§ **Task data**:

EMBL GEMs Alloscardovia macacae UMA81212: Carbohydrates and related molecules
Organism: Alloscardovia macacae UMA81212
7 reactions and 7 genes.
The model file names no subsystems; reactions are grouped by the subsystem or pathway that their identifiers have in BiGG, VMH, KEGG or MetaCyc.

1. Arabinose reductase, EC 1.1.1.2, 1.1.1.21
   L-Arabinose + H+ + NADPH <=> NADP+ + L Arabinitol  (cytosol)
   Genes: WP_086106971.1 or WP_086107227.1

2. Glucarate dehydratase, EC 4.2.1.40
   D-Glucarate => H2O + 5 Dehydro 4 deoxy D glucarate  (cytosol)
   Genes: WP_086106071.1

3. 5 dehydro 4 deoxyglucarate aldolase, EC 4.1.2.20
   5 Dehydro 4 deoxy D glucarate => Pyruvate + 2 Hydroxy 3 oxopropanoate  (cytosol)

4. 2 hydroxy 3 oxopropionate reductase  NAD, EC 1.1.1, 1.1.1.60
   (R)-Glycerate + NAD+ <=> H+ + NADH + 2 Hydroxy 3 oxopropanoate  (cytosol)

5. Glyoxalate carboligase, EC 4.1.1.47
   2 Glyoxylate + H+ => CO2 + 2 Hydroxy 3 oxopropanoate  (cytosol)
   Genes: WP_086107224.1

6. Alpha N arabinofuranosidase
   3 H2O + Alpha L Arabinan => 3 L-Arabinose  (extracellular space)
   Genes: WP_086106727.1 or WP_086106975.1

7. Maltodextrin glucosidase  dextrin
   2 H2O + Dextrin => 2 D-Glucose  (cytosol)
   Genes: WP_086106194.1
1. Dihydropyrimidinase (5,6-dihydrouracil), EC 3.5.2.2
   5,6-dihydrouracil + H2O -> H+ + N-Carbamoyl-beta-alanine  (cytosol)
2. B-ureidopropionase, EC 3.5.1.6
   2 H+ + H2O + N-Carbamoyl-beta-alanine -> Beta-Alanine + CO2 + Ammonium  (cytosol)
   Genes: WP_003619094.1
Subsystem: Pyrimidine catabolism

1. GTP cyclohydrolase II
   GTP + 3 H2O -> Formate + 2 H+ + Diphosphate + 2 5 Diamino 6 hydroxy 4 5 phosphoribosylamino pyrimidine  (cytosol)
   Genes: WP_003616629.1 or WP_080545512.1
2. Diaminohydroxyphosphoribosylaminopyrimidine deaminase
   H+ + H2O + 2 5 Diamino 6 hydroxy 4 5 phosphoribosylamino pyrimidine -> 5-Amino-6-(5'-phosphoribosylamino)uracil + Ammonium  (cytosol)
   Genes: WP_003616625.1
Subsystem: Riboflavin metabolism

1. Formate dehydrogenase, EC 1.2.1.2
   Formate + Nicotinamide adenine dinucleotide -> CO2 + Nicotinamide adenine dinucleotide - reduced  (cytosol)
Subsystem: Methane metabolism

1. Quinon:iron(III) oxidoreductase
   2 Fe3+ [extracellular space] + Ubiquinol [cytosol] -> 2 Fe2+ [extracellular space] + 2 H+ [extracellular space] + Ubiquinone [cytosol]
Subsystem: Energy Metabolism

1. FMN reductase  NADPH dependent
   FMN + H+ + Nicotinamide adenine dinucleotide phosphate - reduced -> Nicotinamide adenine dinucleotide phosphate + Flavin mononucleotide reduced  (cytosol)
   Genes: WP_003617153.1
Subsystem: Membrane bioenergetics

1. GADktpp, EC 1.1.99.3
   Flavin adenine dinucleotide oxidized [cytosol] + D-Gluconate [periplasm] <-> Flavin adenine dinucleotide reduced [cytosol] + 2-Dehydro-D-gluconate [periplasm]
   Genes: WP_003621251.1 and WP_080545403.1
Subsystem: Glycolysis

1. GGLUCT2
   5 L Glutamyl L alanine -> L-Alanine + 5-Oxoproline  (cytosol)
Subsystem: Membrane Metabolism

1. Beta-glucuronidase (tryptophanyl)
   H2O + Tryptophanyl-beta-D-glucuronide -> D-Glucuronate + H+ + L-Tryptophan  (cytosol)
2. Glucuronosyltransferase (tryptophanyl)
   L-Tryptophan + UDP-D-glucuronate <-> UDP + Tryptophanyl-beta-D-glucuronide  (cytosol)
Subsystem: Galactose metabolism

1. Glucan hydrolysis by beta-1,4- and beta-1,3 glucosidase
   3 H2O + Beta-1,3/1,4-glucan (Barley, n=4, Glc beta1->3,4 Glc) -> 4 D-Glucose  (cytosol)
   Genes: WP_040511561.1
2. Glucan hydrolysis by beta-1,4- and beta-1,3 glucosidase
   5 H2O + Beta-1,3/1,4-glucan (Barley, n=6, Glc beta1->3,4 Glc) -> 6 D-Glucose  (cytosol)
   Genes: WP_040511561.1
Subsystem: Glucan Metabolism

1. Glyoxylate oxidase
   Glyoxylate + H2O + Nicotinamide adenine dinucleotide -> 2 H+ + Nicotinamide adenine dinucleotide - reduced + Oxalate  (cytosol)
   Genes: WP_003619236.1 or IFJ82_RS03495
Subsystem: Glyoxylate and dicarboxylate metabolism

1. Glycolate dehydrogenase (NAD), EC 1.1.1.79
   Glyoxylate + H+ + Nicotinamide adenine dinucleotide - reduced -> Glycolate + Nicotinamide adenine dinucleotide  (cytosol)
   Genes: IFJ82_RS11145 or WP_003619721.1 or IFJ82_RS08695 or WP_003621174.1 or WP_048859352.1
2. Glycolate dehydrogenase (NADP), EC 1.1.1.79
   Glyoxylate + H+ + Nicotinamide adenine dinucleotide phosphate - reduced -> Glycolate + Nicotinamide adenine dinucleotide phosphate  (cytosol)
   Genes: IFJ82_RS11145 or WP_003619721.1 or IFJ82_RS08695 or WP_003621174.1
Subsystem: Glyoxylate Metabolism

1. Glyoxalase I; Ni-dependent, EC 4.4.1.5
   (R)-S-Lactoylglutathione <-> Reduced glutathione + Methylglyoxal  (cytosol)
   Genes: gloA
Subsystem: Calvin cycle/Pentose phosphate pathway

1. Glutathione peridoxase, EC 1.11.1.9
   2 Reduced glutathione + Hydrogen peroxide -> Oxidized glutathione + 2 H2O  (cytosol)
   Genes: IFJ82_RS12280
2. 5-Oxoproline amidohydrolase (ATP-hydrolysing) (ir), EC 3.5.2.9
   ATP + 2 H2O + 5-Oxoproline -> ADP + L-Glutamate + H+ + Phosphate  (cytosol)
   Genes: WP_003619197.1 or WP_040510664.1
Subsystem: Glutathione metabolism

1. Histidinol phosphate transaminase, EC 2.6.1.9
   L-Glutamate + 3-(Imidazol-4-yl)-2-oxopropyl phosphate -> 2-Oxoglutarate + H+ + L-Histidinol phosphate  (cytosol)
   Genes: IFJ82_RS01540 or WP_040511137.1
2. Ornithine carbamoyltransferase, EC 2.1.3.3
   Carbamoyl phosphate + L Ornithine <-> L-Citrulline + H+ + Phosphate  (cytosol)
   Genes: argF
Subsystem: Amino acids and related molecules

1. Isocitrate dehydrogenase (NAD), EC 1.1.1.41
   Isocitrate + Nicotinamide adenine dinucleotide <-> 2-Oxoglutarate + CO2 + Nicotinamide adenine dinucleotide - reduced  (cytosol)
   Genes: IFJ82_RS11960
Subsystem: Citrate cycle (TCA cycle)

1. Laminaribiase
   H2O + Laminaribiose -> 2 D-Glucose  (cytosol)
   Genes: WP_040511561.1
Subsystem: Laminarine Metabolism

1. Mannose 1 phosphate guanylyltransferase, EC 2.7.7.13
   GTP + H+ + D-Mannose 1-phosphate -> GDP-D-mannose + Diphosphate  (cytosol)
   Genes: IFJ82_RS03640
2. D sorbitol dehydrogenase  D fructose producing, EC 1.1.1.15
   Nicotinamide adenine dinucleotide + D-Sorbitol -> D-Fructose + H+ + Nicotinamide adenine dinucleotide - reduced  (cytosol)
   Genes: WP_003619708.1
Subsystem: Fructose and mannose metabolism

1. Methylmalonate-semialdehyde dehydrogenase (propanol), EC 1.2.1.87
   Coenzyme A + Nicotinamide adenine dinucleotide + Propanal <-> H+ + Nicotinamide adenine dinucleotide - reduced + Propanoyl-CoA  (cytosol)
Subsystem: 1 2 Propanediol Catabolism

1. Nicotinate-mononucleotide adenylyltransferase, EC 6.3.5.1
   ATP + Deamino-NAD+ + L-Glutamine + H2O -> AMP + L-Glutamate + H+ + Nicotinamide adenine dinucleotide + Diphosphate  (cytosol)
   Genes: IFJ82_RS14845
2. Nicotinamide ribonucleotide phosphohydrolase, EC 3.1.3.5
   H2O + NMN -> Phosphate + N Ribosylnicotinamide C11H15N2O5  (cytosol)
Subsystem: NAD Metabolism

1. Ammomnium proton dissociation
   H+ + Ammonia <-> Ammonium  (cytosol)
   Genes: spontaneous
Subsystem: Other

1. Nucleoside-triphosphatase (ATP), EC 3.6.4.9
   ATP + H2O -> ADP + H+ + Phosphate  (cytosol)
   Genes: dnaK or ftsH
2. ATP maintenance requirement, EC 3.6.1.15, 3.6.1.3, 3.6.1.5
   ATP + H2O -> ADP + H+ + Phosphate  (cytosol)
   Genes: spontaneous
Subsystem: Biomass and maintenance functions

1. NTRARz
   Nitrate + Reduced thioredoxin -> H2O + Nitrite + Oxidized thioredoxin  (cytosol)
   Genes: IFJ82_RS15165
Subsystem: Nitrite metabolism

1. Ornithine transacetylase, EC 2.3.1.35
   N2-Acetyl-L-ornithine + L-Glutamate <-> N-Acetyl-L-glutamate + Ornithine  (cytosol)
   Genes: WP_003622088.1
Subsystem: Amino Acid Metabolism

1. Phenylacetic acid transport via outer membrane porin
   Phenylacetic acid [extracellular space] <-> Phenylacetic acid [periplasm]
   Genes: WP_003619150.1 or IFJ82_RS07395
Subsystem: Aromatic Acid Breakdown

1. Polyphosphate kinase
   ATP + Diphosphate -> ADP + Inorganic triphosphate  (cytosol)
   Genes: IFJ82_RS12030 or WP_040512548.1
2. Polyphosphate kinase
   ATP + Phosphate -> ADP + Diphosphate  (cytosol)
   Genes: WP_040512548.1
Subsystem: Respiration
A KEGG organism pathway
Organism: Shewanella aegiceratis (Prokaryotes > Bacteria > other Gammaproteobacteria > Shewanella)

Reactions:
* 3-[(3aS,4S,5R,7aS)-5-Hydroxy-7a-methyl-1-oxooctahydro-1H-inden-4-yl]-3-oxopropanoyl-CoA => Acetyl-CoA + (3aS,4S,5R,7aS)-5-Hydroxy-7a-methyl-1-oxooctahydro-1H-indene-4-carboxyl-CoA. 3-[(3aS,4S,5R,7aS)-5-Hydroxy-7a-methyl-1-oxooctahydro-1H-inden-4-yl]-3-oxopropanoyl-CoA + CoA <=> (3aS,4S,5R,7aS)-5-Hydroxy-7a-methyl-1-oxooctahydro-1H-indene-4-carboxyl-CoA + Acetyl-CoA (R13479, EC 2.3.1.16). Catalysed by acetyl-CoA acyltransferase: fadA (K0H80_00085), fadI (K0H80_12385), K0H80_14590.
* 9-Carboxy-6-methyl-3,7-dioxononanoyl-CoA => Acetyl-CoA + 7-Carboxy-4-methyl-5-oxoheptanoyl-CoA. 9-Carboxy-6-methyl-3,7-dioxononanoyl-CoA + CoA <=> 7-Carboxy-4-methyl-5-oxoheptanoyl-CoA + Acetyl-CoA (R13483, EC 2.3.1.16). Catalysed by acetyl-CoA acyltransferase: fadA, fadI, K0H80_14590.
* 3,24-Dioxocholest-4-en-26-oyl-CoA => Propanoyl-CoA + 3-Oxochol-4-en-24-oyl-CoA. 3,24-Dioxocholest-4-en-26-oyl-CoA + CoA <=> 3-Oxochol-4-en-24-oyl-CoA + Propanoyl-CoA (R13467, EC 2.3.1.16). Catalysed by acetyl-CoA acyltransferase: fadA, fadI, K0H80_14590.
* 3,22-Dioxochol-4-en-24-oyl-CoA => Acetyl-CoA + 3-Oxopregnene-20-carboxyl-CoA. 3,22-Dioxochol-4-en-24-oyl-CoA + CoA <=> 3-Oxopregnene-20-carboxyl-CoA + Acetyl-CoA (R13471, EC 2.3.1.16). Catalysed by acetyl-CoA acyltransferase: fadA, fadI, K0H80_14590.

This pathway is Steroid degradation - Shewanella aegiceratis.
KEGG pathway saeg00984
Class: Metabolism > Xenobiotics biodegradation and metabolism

§ **What you are asked to do**: Restate word for word the entries above from the line with "1. Beta-glucuronidase (tryptophanyl)" through the line with "Genes: IFJ82_RS12280", inclusive, leaving out everything else.

§ **Answer below**:
1. Beta-glucuronidase (tryptophanyl)
   H2O + Tryptophanyl-beta-D-glucuronide -> D-Glucuronate + H+ + L-Tryptophan  (cytosol)
2. Glucuronosyltransferase (tryptophanyl)
   L-Tryptophan + UDP-D-glucuronate <-> UDP + Tryptophanyl-beta-D-glucuronide  (cytosol)
Subsystem: Galactose metabolism

1. Glucan hydrolysis by beta-1,4- and beta-1,3 glucosidase
   3 H2O + Beta-1,3/1,4-glucan (Barley, n=4, Glc beta1->3,4 Glc) -> 4 D-Glucose  (cytosol)
   Genes: WP_040511561.1
2. Glucan hydrolysis by beta-1,4- and beta-1,3 glucosidase
   5 H2O + Beta-1,3/1,4-glucan (Barley, n=6, Glc beta1->3,4 Glc) -> 6 D-Glucose  (cytosol)
   Genes: WP_040511561.1
Subsystem: Glucan Metabolism

1. Glyoxylate oxidase
   Glyoxylate + H2O + Nicotinamide adenine dinucleotide -> 2 H+ + Nicotinamide adenine dinucleotide - reduced + Oxalate  (cytosol)
   Genes: WP_003619236.1 or IFJ82_RS03495
Subsystem: Glyoxylate and dicarboxylate metabolism

1. Glycolate dehydrogenase (NAD), EC 1.1.1.79
   Glyoxylate + H+ + Nicotinamide adenine dinucleotide - reduced -> Glycolate + Nicotinamide adenine dinucleotide  (cytosol)
   Genes: IFJ82_RS11145 or WP_003619721.1 or IFJ82_RS08695 or WP_003621174.1 or WP_048859352.1
2. Glycolate dehydrogenase (NADP), EC 1.1.1.79
   Glyoxylate + H+ + Nicotinamide adenine dinucleotide phosphate - reduced -> Glycolate + Nicotinamide adenine dinucleotide phosphate  (cytosol)
   Genes: IFJ82_RS11145 or WP_003619721.1 or IFJ82_RS08695 or WP_003621174.1
Subsystem: Glyoxylate Metabolism

1. Glyoxalase I; Ni-dependent, EC 4.4.1.5
   (R)-S-Lactoylglutathione <-> Reduced glutathione + Methylglyoxal  (cytosol)
   Genes: gloA
Subsystem: Calvin cycle/Pentose phosphate pathway

1. Glutathione peridoxase, EC 1.11.1.9
   2 Reduced glutathione + Hydrogen peroxide -> Oxidized glutathione + 2 H2O  (cytosol)
   Genes: IFJ82_RS12280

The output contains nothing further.